This story has been updated to include a statement by Shannon Everett, president of Rich Logistics, as well as a press release issued by Roadrunner, Rich’s parent company, late Monday, Sept. 30.
Approximately 450 truck drivers and employee positions will be eliminated after Rich Logistics notified workers by letter on September 30 that the company is closing five terminals and significantly reducing its workforce at five locations.
“My thoughts and prayers go out to our employees and their families that have been impacted by this restructuring, a decision that we feel was necessary given the growing forces that are currently being exhibited throughout the NAFTA trade lanes,” Shannon Everett, president of Rich Logistics, told FreightWaves late Monday.
According to the Federal Motor Carrier Safety Administration’s SAFER site, the company has nearly 520 truck drivers.
The downsizing includes reducing its “unprofitable” dry van company tractor and trailer fleets by more than 50 percent, according to a press release sent out by the company late Monday.
“In conjunction with the downsizing activities, the company expects to incur one-time pretax operations restructuring costs of between $12 million and $16 million, excluding the gain or loss on the sale of equipment and the write-down of assets,” the company said in its release.
The company, headquartered in Little Rock, Arkansas, stated the decision was reached “after carefully assessing our operations and anticipated corporate needs,” according to the letter to employees written by Everett.
The termination date for notified employees is expected to be November 29, the letter stated.
Rich Logistics, which is owned by RoadRunner Transportation Systems (NYSE: RRTS), will be permanently closing its terminals in: Kansas City and St. Louis, Missouri; Burton, Michigan; and Brownsville and Laredo, Texas.
The company will be significantly reducing its workforce at its Dallas, El Paso and Van Ormy, Texas, locations, and its sites in Little Rock, Arkansas, and Nashville, Tennessee.

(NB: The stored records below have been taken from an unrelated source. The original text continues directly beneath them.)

A pathway in Vitis vinifera.

Interactions (the order is not curated; it follows the arrows of the diagram):
1. Geranyl diphosphate is converted to (-)-Limonene (catalysed by LS)
2. (-)-Limonene is converted to (-)-trans-Isopiperitenol (catalysed by L3H)
3. (-)-Limonene is converted to (-)-trans-Carveol (catalysed by L6H)
4. (-)-trans-Isopiperitenol is converted to (+)-cis-Isopulegone (catalysed by ISPD, ISPR)
5. (+)-cis-Isopulegone is converted to (+)-Pulegone (catalysed by ISPI)
6. (+)-Pulegone is converted to (+)-Menthofuran (catalysed by MFS)
7. (+)-Pulegone is converted to (-)-Menthone (catalysed by PR)
8. (+)-Pulegone is converted to (+)-Isomenthone (catalysed by PR)
9. (-)-Menthone is converted to (+)-Neomenthol (catalysed by MNR 1)
10. (-)-Menthone is converted to (-)-Menthol (catalysed by MMR 1)
11. (+)-Isomenthone is converted to (+)-Neoisomenthol (catalysed by MMR 2)
12. (+)-Isomenthone is converted to (+)-Isomenthol (catalysed by MNR 2)
13. (-)-trans-Carveol is converted to (-)-Carvone (catalysed by CDH)

Genes and proteins (11): PR, CDH, ISPR, MFS, MMR 1, LS, MNR 1, L3H, L6H, MMR 2, MNR 2

Metabolites: (+)-Isomenthol, (+)-Pulegone (KEGG Compound C09893), (-)-Menthone (KEGG Compound C00843), (+)-cis-Isopulegone (KEGG Compound C11951), (+)-Isomenthone (KEGG Compound C11952), (-)-trans-Carveol (KEGG Compound C00964), (-)-trans-Isopiperitenol (KEGG Compound C01123), (+)-Neomenthol (KEGG Compound C00553), (-)-Limonene (KEGG Compound C00521), (-)-Carvone (KEGG Compound C01767), (-)-Menthol (KEGG Compound C00400), (+)-Menthofuran (KEGG Compound C18025), (+)-Neoisomenthol, Geranyl diphosphate (KEGG Compound C00341)

This is the pathway: Monoterpene biosynthesis pathway in mint
Organism: Vitis vinifera. WikiPathways WP4701.
Classified as: monoterpene biosynthetic pathway

Monoterpenes (C10) are the major group of compounds within the essential oils of the mint (Lamiaceae) family. Peppermint (Mentha × piperita)is considered a model system for the study of monoterpene metabolism, which main steps are depicted in this pathway.


This pathway is annotated well enough for data analysis, however please do not add the "Approved Version" tag yet, since this allocates the PW to the incorrect species (grape vs mint). The WikiPathways team is working on a solution.

Notes on components:
- PR: (+)-pulegone reductase https://www.ncbi.nlm.nih.gov/protein/34559418 ---------PulR-1------------ M. longifolia Chromosome: 3 Location Identifier: Mlong585_09229 Number of Introns: 4 Expression Level in Glandular Trichomes[TPM]: 3116 Homology to Canonical Genes: 95 % identity to Q6WAU0 ---------PulR-2------------ M. longifolia Chromosome: 3 Location Identifier: Mlong585_09276 Number of Introns: 4 Expression Level in Glandular Trichomes[TPM]: 3116 Homology to Canonical Genes: 95 % identity to Q6WAU0 Mlong585_09276 ---------PulR-3------------ M. longifolia Chromosome: 3 Location Identifier: Mlong585_09230 Number of Introns: 0 Expression Level in Glandular Trichomes[TPM]: n/a Homology to Canonical Genes: pseudogene (premature stop codon) ---------PulR-L1------------ M. longifolia Chromosome: 2 Location Identifier: Mlong585_06346 Number of Introns: 4 Expression Level in Glandular Trichomes[TPM]: 153 Homology to Canonical Genes: 92 % identity to Q6WAU0
- CDH: (-)-trans-carveol dehydrogenase https://www.ncbi.nlm.nih.gov/protein/148887811
- ISPR: (-)-trans-isopipertenone reductase (-)-Isopiperitenone reductase https://www.ncbi.nlm.nih.gov/protein/34559416 ---------ISPR-1------------ M. longifolia Chromosome: 11 Location Identifier: Mlong585_36604 Number of Introns: 4 Expression Level in Glandular Trichomes[TPM]: 20 Homology to Canonical Genes: 94 % identity to Q6WAU1 ---------ISPR-2------------ M. longifolia Chromosome: 11 Location Identifier: Mlong585_36605 Number of Introns: 4 Expression Level in Glandular Trichomes[TPM]: 20 Homology to Canonical Genes: 99 % identity to Q6WAU1
- MFS: (+)-menthofuran synthase https://www.ncbi.nlm.nih.gov/protein/158979036 ---------MFS-L1------------ M. longifolia Chromosome: 2 Location Identifier: Mlong585_05231 Number of Introns: 2 Expression Level in Glandular Trichomes[TPM]: 1180 Homology to Canonical Genes: 90 % identity to Q947B7
- MMR 1: (-)-methone:(-)-menthol reductase https://www.ncbi.nlm.nih.gov/protein/1023043139 ---------MMR-L1------------ M. longifolia Chromosome: 11 Location Identifier: Mlong585_36607 Number of Introns: 6 Expression Level in Glandular Trichomes[TPM]: 107 Homology to Canonical Genes: 87 %identity to Q9XHE7
- LS: (-)-Limonene Synthase https://www.ncbi.nlm.nih.gov/protein/511636128 ---------LS-1------------ M. longifolia Chromosome: 5 Location Identifier: Mlong585_17628 Number of Introns: 6 Expression Level in Glandular Trichomes[TPM]: 5246 Homology to Canonical Genes: 98% identity to Q40322 ---------LS-2------------ M. longifolia Chromosome: 5 Location Identifier: Mlong585_17636 Number of Introns: 6 Expression Level in Glandular Trichomes[TPM]: 5246 Homology to Canonical Genes: 98% identity to Q40322
- ISPD: (-)-Isopiperitenol / (-)-carveol dehydrogenase ---------ISPD-1------------ M. longifolia Chromosome: 2 Location Identifier: Mlong585_04858 Number of Introns: 0 Expression Level in Glandular Trichomes[TPM]: 137 Homology to Canonical Genes: 98 %identity to Q5C9I9 ---------ISPD-2------------ M. longifolia Chromosome: 2 Location Identifier: Mlong585_04874 Number of Introns: 0 Expression Level in Glandular Trichomes[TPM]: 137 Homology to Canonical Genes: 98 %identity to Q5C9I9 ---------ISPD-L1------------ M. longifolia Chromosome: 2 Location Identifier: Mlong585_04859 Number of Introns: 0 Expression Level in Glandular Trichomes[TPM]: 127 Homology to Canonical Genes: 72 % identity to Q5C9I9 ---------ISPD-L2------------ M. longifolia Chromosome: 2 Location Identifier: Mlong585_04873 Number of Introns: 0 Expression Level in Glandular Trichomes[TPM]: 127 Homology to Canonical Genes: 72 % identity to Q5C9I9
- MNR 1: (-)-Menthone:(+)-isomenthol reductase-like https://www.ncbi.nlm.nih.gov/protein/33950276 ---------MNR-L1------------ M. longifolia Chromosome: 11 Location Identifier: Mlong585_36608 Number of Introns: 0 Expression Level in Glandular Trichomes[TPM]: n/a Homology to Canonical Genes: pseudogene (premature stop codon)
- L3H: (-)-Limonene 3-hydroxylase https://www.ncbi.nlm.nih.gov/protein/693445895 ---------L3H-1------------ M. longifolia Chromosome: 5 Location Identifier: Mlong585_17637 Number of Introns: 1 Expression Level in Glandular Trichomes[TPM]: 2281 Homology to Canonical Genes: 99 % identity to Q9XHE7 ---------L3H-2------------ M. longifolia Chromosome: 5 Location Identifier: Mlong585_17629 Number of Introns: 1 Expression Level in Glandular Trichomes[TPM]: 2281 Homology to Canonical Genes: 99 % identity to Q9XHE7 ---------L3H-3------------ M. longifolia Chromosome: 9 Location Identifier: Mlong585_30867 Number of Introns: 1 Expression Level in Glandular Trichomes[TPM]: 2475 Homology to Canonical Genes: 97 % identity to Q9XHE7 ---------L3H-4------------ M. longifolia Chromosome: 9 Location Identifier: Mlong585_30867 Number of Introns: 1 Expression Level in Glandular Trichomes[TPM]: 2475 Homology to Canonical Genes: 97 % identity to Q9XHE7
- L6H: (-)-limonene 6-hydroxylase https://www.ncbi.nlm.nih.gov/protein/47933782
- ISPI: (+)-cis-isopulegone isomerase
- MMR 2: (-)-methone:(-)-menthol reductase https://www.ncbi.nlm.nih.gov/protein/1023043139 ---------MMR-L1------------ M. longifolia Chromosome: 11 Location Identifier: Mlong585_36607 Number of Introns: 6 Expression Level in Glandular Trichomes[TPM]: 107 Homology to Canonical Genes: 87 %identity to Q9XHE7
- MNR 2: (-)-Menthone:(+)-isomenthol reductase-like https://www.ncbi.nlm.nih.gov/protein/33950276 ---------MNR-L1------------ M. longifolia Chromosome: 11 Location Identifier: Mlong585_36608 Number of Introns: 0 Expression Level in Glandular Trichomes[TPM]: n/a Homology to Canonical Genes: pseudogene (premature stop codon
Literature for components:
- PR: PMID 16292524
- CDH: PMID 16292524
- (-)-trans-Carveol: PMID 16292524
- ISPR: PMID 16292524
- MFS: PMID 16292524
- (-)-Limonene: PMID 16292524
- MMR 1: PMID 16292524
- LS: PMID 16292524
- MNR 1: PMID 16292524
- L3H: PMID 16292524
- L6H: PMID 16292524
- ISPI: PMID 16292524
- MMR 2: PMID 16292524
- MNR 2: PMID 16292524
References:
- McConkey ME et al. (2000) Developmental regulation of monoterpene biosynthesis in the glandular trichomes of peppermint. Plant Physiol. PMID 10631265
- Croteau RB et al. (2005) (-)-Menthol biosynthesis and molecular genetics. Naturwissenschaften. PMID 16292524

The company said it is complying with the federal Worker Adjustment and Retraining Notification (WARN) Act, which requires employers with more than 100 employees to provide their workers with a 60-day notice of a mass layoff.
“The downsizing activities are expected to reduce lease obligations and debt and be substantially complete by year-end 2019,” the release states.
The elimination of approximately 450 workers represents approximately 10 percent of the company’s total workforce, according to the release issued by Roadrunner, the parent company of Rich Logistics.
“We believe downsizing the dry van business will improve operating margins and cash flow, reduce lease obligations and debt, improve internal controls and allow greater focus on the significant value-creation opportunities within our other businesses,” Curt Stoelting, chief executive officer of Roadrunner, said in the release.
RoadRunner has been working to emerge from a financial scandal after three of its former executives were indicted by federal officials in an alleged accounting and securities fraud case that was discovered in May 2017.
Rich Logistics and its parent company, Roadrunner, were also hit with a $37 million lawsuit filed by Arkansas-based PKE Western Truck Leasing, Inc., alleging breach of contract on August 7. Everett said plans to downsize Rich Logistics’ dry van operation is “unrelated” to the PKE lawsuit.